*** DATA RECORDS Section Begins ***

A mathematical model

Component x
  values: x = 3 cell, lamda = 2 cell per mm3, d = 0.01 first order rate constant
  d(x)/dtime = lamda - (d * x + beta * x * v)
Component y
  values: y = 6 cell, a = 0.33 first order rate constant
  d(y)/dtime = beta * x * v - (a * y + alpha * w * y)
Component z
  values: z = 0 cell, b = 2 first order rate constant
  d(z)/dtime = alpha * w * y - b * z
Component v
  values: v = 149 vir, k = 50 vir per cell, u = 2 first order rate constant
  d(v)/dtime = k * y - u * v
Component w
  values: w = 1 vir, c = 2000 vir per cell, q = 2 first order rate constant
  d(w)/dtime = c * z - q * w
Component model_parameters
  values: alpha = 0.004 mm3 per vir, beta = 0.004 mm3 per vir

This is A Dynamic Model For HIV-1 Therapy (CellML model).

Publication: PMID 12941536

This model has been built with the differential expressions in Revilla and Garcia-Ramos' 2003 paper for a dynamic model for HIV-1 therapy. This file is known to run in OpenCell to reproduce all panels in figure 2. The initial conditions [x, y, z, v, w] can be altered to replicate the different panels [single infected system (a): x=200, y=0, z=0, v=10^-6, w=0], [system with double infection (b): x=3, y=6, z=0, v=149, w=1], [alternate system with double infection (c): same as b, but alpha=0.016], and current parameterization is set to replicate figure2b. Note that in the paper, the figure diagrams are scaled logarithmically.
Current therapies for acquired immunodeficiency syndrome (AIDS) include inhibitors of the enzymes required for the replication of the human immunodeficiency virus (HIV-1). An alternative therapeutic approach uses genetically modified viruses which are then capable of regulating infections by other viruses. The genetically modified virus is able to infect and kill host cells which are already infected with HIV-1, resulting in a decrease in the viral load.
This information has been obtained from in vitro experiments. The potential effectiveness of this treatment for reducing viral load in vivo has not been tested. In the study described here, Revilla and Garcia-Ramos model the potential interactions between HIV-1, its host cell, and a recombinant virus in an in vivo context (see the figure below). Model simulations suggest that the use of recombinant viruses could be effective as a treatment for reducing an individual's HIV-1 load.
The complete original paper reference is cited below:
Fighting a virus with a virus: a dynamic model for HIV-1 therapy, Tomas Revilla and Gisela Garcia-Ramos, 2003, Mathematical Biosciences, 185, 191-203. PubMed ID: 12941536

*** DATA RECORDS Section Ends ***

» YOUR TASK
Everything above from the line containing "Component x" down to the line containing "Publication: PMID 12941536" is to be transcribed exactly, with both of those lines included and nothing else added.

» RESPONSE BOX
Component x
  values: x = 3 cell, lamda = 2 cell per mm3, d = 0.01 first order rate constant
  d(x)/dtime = lamda - (d * x + beta * x * v)
Component y
  values: y = 6 cell, a = 0.33 first order rate constant
  d(y)/dtime = beta * x * v - (a * y + alpha * w * y)
Component z
  values: z = 0 cell, b = 2 first order rate constant
  d(z)/dtime = alpha * w * y - b * z
Component v
  values: v = 149 vir, k = 50 vir per cell, u = 2 first order rate constant
  d(v)/dtime = k * y - u * v
Component w
  values: w = 1 vir, c = 2000 vir per cell, q = 2 first order rate constant
  d(w)/dtime = c * z - q * w
Component model_parameters
  values: alpha = 0.004 mm3 per vir, beta = 0.004 mm3 per vir

This is A Dynamic Model For HIV-1 Therapy (CellML model).

Publication: PMID 12941536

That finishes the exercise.